INPUT MATERIAL –
A KEGG reference pathway (all organisms)

Reaction sequence 1
1) Acetyl-CoA <=> Acetoacetyl-CoA. Reaction R00238: 2 Acetyl-CoA <=> CoA + Acetoacetyl-CoA [EC 2.3.1.16, 2.3.1.9]. Catalysed by acetyl-CoA C-acetyltransferase (ACAT, atoB, K00626). Genes: human ACAT1, ACAT2; budding yeast ERG10; Arabidopsis AACT1, ACAT2; E. coli atoB, yqeF.
2) Acetoacetyl-CoA + Acetyl-CoA => (S)-3-Hydroxy-3-methylglutaryl-CoA. Reaction R01978: (S)-3-Hydroxy-3-methylglutaryl-CoA + CoA <=> Acetyl-CoA + H2O + Acetoacetyl-CoA [EC 2.3.3.10]. Catalysed by hydroxymethylglutaryl-CoA synthase (HMGCS, K01641). Genes: human HMGCS1, HMGCS2; budding yeast ERG13; Arabidopsis HMGS.
3) (S)-3-Hydroxy-3-methylglutaryl-CoA => Acetoacetate + Acetyl-CoA. Reaction R01360: (S)-3-Hydroxy-3-methylglutaryl-CoA <=> Acetyl-CoA + Acetoacetate [EC 4.1.3.4]. Catalysed by hydroxymethylglutaryl-CoA lyase (HMGCL, hmgL, K01640). Genes: human HMGCL, HMGCLL1; Arabidopsis AT2G26800.
4) Acetoacetate <=> (R)-3-Hydroxybutanoate. Reaction R01361: (R)-3-Hydroxybutanoate + NAD+ <=> Acetoacetate + NADH + H+ [EC 1.1.1.30]. Catalysed by 3-hydroxybutyrate dehydrogenase (BDH1, bdhA, K00019). Genes: human BDH2, BDH1.
5) From the product of step 3: Acetoacetate => Acetone. Reaction R01366: Acetoacetate <=> Acetone + CO2 [EC 4.1.1.4]. Catalysed by acetoacetate decarboxylase (adc, K01574).

Reaction sequence 2
1) L-Glutamate => 4-Aminobutanoate. Reaction R00261: L-Glutamate <=> 4-Aminobutanoate + CO2 [EC 4.1.1.15]. Catalysed by glutamate decarboxylase (gadB, gadA, K01580). Genes: human GAD1, GAD2; budding yeast GAD1; Arabidopsis GAD2, GAD3, GAD4, GAD5, GAD; E. coli gadB, gadA.
2) 4-Aminobutanoate <=> Succinate semialdehyde. Reaction R01648: 4-Aminobutanoate + 2-Oxoglutarate <=> Succinate semialdehyde + L-Glutamate [EC 2.6.1.19]. Catalysed by 4-aminobutyrate aminotransferase (puuE, K00823); 4-aminobutyrate aminotransferase / (S)-3-amino-2-methylpropionate transaminase / 5-aminovalerate transaminase (gabT, K07250); 4-aminobutyrate aminotransferase / (S)-3-amino-2-methylpropionate transaminase (ABAT, K13524); 5-aminovalerate/4-aminobutyrate aminotransferase (davT, gabT, K14268). Genes: human ABAT; budding yeast UGA1; E. coli puuE, gabT. Alternatively: Reaction R10178: 4-Aminobutanoate + Pyruvate <=> Succinate semialdehyde + L-Alanine [EC 2.6.1.96]. Catalysed by 4-aminobutyrate---pyruvate transaminase (POP2, K16871). Genes: Arabidopsis POP2.
3) Succinate semialdehyde => Succinate. Reaction R00713: Succinate semialdehyde + NAD+ + H2O <=> Succinate + NADH + H+ [EC 1.2.1.16, 1.2.1.24]. Catalysed by succinate-semialdehyde dehydrogenase / glutarate-semialdehyde dehydrogenase (gabD, K00135); succinate-semialdehyde dehydrogenase (ALDH5A1, K00139); succinate-semialdehyde dehydrogenase (sad, K08324); succinate-semialdehyde dehydrogenase, mitochondrial (SSADH, K17761). Genes: human ALDH5A1; budding yeast UGA2; Arabidopsis ALDH5F1; E. coli gabD, sad. Alternatively: Reaction R00714: Succinate semialdehyde + NADP+ + H2O <=> Succinate + NADPH + H+ [EC 1.2.1.16, 1.2.1.79]. Catalysed by succinate-semialdehyde dehydrogenase / glutarate-semialdehyde dehydrogenase (gabD, K00135); succinate-semialdehyde dehydrogenase (sad, K08324). Genes: budding yeast UGA2; E. coli gabD, sad.

Further reactions
  Acetoacetyl-CoA => Acetoacetate. Reaction R01358: Acetoacetyl-CoA + H2O <=> Acetoacetate + CoA [EC 3.1.2.11]. Enzyme: acetoacetyl-CoA hydrolase.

WHAT THIS TASK INVOLVES – Above are the records; set each one down word for word.

RESULT BELOW –
A KEGG reference pathway (all organisms)

Reaction sequence 1
1) Acetyl-CoA <=> Acetoacetyl-CoA. Reaction R00238: 2 Acetyl-CoA <=> CoA + Acetoacetyl-CoA [EC 2.3.1.16, 2.3.1.9]. Catalysed by acetyl-CoA C-acetyltransferase (ACAT, atoB, K00626). Genes: human ACAT1, ACAT2; budding yeast ERG10; Arabidopsis AACT1, ACAT2; E. coli atoB, yqeF.
2) Acetoacetyl-CoA + Acetyl-CoA => (S)-3-Hydroxy-3-methylglutaryl-CoA. Reaction R01978: (S)-3-Hydroxy-3-methylglutaryl-CoA + CoA <=> Acetyl-CoA + H2O + Acetoacetyl-CoA [EC 2.3.3.10]. Catalysed by hydroxymethylglutaryl-CoA synthase (HMGCS, K01641). Genes: human HMGCS1, HMGCS2; budding yeast ERG13; Arabidopsis HMGS.
3) (S)-3-Hydroxy-3-methylglutaryl-CoA => Acetoacetate + Acetyl-CoA. Reaction R01360: (S)-3-Hydroxy-3-methylglutaryl-CoA <=> Acetyl-CoA + Acetoacetate [EC 4.1.3.4]. Catalysed by hydroxymethylglutaryl-CoA lyase (HMGCL, hmgL, K01640). Genes: human HMGCL, HMGCLL1; Arabidopsis AT2G26800.
4) Acetoacetate <=> (R)-3-Hydroxybutanoate. Reaction R01361: (R)-3-Hydroxybutanoate + NAD+ <=> Acetoacetate + NADH + H+ [EC 1.1.1.30]. Catalysed by 3-hydroxybutyrate dehydrogenase (BDH1, bdhA, K00019). Genes: human BDH2, BDH1.
5) From the product of step 3: Acetoacetate => Acetone. Reaction R01366: Acetoacetate <=> Acetone + CO2 [EC 4.1.1.4]. Catalysed by acetoacetate decarboxylase (adc, K01574).

Reaction sequence 2
1) L-Glutamate => 4-Aminobutanoate. Reaction R00261: L-Glutamate <=> 4-Aminobutanoate + CO2 [EC 4.1.1.15]. Catalysed by glutamate decarboxylase (gadB, gadA, K01580). Genes: human GAD1, GAD2; budding yeast GAD1; Arabidopsis GAD2, GAD3, GAD4, GAD5, GAD; E. coli gadB, gadA.
2) 4-Aminobutanoate <=> Succinate semialdehyde. Reaction R01648: 4-Aminobutanoate + 2-Oxoglutarate <=> Succinate semialdehyde + L-Glutamate [EC 2.6.1.19]. Catalysed by 4-aminobutyrate aminotransferase (puuE, K00823); 4-aminobutyrate aminotransferase / (S)-3-amino-2-methylpropionate transaminase / 5-aminovalerate transaminase (gabT, K07250); 4-aminobutyrate aminotransferase / (S)-3-amino-2-methylpropionate transaminase (ABAT, K13524); 5-aminovalerate/4-aminobutyrate aminotransferase (davT, gabT, K14268). Genes: human ABAT; budding yeast UGA1; E. coli puuE, gabT. Alternatively: Reaction R10178: 4-Aminobutanoate + Pyruvate <=> Succinate semialdehyde + L-Alanine [EC 2.6.1.96]. Catalysed by 4-aminobutyrate---pyruvate transaminase (POP2, K16871). Genes: Arabidopsis POP2.
3) Succinate semialdehyde => Succinate. Reaction R00713: Succinate semialdehyde + NAD+ + H2O <=> Succinate + NADH + H+ [EC 1.2.1.16, 1.2.1.24]. Catalysed by succinate-semialdehyde dehydrogenase / glutarate-semialdehyde dehydrogenase (gabD, K00135); succinate-semialdehyde dehydrogenase (ALDH5A1, K00139); succinate-semialdehyde dehydrogenase (sad, K08324); succinate-semialdehyde dehydrogenase, mitochondrial (SSADH, K17761). Genes: human ALDH5A1; budding yeast UGA2; Arabidopsis ALDH5F1; E. coli gabD, sad. Alternatively: Reaction R00714: Succinate semialdehyde + NADP+ + H2O <=> Succinate + NADPH + H+ [EC 1.2.1.16, 1.2.1.79]. Catalysed by succinate-semialdehyde dehydrogenase / glutarate-semialdehyde dehydrogenase (gabD, K00135); succinate-semialdehyde dehydrogenase (sad, K08324). Genes: budding yeast UGA2; E. coli gabD, sad.

Further reactions
  Acetoacetyl-CoA => Acetoacetate. Reaction R01358: Acetoacetyl-CoA + H2O <=> Acetoacetate + CoA [EC 3.1.2.11]. Enzyme: acetoacetyl-CoA hydrolase.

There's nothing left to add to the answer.